#### [Activity]
Please return only the lines from the one holding "- NADPH (MNXM738702;" through the one holding "Names: 2-sulfoacetaldehyde:NADP+ oxidoreductase", exactly as they appear in the records below, both ends included.
──────── Provided information
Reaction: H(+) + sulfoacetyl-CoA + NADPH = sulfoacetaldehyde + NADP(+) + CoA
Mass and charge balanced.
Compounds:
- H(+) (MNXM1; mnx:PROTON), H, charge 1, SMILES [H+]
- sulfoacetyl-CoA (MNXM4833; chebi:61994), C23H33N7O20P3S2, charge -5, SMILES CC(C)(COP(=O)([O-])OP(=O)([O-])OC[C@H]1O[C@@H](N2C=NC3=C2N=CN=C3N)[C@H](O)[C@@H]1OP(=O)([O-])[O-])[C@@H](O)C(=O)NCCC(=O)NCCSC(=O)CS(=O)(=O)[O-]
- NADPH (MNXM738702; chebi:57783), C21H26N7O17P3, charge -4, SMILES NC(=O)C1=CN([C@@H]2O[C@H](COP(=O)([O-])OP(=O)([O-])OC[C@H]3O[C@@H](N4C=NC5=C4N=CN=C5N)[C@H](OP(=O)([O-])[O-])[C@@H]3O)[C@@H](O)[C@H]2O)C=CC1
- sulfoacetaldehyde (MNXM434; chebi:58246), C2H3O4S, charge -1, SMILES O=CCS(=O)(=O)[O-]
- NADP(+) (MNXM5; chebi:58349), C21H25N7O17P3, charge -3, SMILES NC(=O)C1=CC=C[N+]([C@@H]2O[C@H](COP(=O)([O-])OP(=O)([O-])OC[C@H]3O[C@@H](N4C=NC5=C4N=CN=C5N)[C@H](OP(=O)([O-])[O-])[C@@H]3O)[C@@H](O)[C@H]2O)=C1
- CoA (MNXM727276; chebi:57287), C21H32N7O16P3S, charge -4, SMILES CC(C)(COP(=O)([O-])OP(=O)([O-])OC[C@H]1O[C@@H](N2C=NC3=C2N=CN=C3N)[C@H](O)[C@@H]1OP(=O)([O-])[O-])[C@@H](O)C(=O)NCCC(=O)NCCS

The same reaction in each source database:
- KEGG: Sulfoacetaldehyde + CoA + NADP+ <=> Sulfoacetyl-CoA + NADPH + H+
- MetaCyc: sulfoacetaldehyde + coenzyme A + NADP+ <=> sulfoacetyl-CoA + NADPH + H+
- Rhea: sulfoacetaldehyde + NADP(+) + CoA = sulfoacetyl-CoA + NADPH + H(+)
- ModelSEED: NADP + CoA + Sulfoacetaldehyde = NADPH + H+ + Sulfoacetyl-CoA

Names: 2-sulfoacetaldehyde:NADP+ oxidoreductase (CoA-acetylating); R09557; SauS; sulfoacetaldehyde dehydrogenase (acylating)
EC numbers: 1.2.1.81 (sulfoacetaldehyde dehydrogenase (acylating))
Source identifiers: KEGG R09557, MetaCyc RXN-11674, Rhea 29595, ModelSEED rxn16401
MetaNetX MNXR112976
────────────────
──────── Provided information
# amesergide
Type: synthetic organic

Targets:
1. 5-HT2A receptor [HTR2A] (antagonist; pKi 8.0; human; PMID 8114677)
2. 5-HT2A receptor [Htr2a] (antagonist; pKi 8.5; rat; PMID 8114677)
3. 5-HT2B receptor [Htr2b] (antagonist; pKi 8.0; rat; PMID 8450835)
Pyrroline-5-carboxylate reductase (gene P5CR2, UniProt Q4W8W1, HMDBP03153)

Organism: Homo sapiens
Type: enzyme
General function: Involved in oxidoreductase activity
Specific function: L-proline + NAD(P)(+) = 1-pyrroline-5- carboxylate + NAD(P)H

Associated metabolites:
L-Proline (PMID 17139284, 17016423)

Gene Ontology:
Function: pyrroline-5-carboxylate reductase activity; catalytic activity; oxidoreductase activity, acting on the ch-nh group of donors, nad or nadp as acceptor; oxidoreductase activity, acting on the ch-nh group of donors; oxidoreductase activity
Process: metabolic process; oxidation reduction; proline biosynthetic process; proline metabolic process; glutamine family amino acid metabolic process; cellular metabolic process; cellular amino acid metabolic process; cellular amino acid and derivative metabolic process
────────────────
──────── Provided information
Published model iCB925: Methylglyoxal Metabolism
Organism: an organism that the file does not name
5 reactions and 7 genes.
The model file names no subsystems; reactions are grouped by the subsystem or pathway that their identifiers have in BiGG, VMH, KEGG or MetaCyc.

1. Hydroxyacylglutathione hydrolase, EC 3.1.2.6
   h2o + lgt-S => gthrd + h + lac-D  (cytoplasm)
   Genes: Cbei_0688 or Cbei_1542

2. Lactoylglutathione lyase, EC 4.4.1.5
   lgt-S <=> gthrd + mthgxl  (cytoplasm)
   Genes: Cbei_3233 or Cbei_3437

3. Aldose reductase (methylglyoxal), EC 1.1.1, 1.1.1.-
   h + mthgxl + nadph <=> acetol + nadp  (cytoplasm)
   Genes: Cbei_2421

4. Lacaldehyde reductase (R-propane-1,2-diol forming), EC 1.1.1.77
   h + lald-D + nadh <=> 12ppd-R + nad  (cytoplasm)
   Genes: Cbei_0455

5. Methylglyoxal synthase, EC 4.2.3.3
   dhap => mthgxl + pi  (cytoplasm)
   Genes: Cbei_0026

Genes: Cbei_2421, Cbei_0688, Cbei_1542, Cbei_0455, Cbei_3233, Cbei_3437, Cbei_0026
────────────────
#### [Finished exercise]
- NADPH (MNXM738702; chebi:57783), C21H26N7O17P3, charge -4, SMILES NC(=O)C1=CN([C@@H]2O[C@H](COP(=O)([O-])OP(=O)([O-])OC[C@H]3O[C@@H](N4C=NC5=C4N=CN=C5N)[C@H](OP(=O)([O-])[O-])[C@@H]3O)[C@@H](O)[C@H]2O)C=CC1
- sulfoacetaldehyde (MNXM434; chebi:58246), C2H3O4S, charge -1, SMILES O=CCS(=O)(=O)[O-]
- NADP(+) (MNXM5; chebi:58349), C21H25N7O17P3, charge -3, SMILES NC(=O)C1=CC=C[N+]([C@@H]2O[C@H](COP(=O)([O-])OP(=O)([O-])OC[C@H]3O[C@@H](N4C=NC5=C4N=CN=C5N)[C@H](OP(=O)([O-])[O-])[C@@H]3O)[C@@H](O)[C@H]2O)=C1
- CoA (MNXM727276; chebi:57287), C21H32N7O16P3S, charge -4, SMILES CC(C)(COP(=O)([O-])OP(=O)([O-])OC[C@H]1O[C@@H](N2C=NC3=C2N=CN=C3N)[C@H](O)[C@@H]1OP(=O)([O-])[O-])[C@@H](O)C(=O)NCCC(=O)NCCS

The same reaction in each source database:
- KEGG: Sulfoacetaldehyde + CoA + NADP+ <=> Sulfoacetyl-CoA + NADPH + H+
- MetaCyc: sulfoacetaldehyde + coenzyme A + NADP+ <=> sulfoacetyl-CoA + NADPH + H+
- Rhea: sulfoacetaldehyde + NADP(+) + CoA = sulfoacetyl-CoA + NADPH + H(+)
- ModelSEED: NADP + CoA + Sulfoacetaldehyde = NADPH + H+ + Sulfoacetyl-CoA

Names: 2-sulfoacetaldehyde:NADP+ oxidoreductase (CoA-acetylating); R09557; SauS; sulfoacetaldehyde dehydrogenase (acylating)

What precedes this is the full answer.